Little progress made on fund to help countries cope with climate change.

An article from SciDev.Net.

The UN Climate Change Conference (COP 17) in Durban, South Africa, ended on 11 December with an agreement that all major polluting countries would work towards legally binding targets for reducing carbon emissions.

But the bitter showdowns and high drama which preceded the last-minute agreement sidelined two key issues for developing countries — the workings of a Green Climate Fund, which is intended to channel money to help developing countries cope with climate change; and how to facilitate technology transfer, particularly in relation to the obstacles imposed by intellectual property rights (IPR).

The Durban climate talks spent little time on the details of the Green Climate Fund.

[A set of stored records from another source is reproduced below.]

Organism: Dioscorea dumetorum
Source: MapMan bin assignment (PLAZA 5.0)

Genes assigned to this bin (14):
DDU241G0013, DDU257G0006, DDU407G0519, DDU445G0175, DDU506G0019, DDU509G0018, DDU521G0029, DDU521G0365, DDU565G0077, DDU587G0014, DDU630G0003, DDU655G0011, DDU693G0779, DDU845G0024

MapMan bin: Cell wall organisation > cellulose > cellulose synthase complex (CSC) > CSC components > cellulose synthase (CesA)
Identifier: 21.1.1.1.1
Parent terms: is a Cell wall organisation > cellulose > cellulose synthase complex (CSC) > CSC components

Credit: Mark Karrass/Corbis

The two-week summit culminated yesterday morning with the announcement of a Durban Platform of Enhanced Action, "a process to develop a protocol, another legal instrument or a legal outcome", which would be ready by 2015 and come into effect from 2020.

Meanwhile, a push by Africa, India and others for a second commitment on the legally binding Kyoto Protocol — the only global pact enforcing carbon cuts — produced a five to seven-year extension of the current protocol, whose mandate runs out in 2012.

The Green Climate Fund, which was agreed at COP 16 in Copenhagen in 2009, and which is intended to provide US$100 billion each year by 2020 to help the mitigation and adaptation activities of the world's poorest countries, was launched at Durban.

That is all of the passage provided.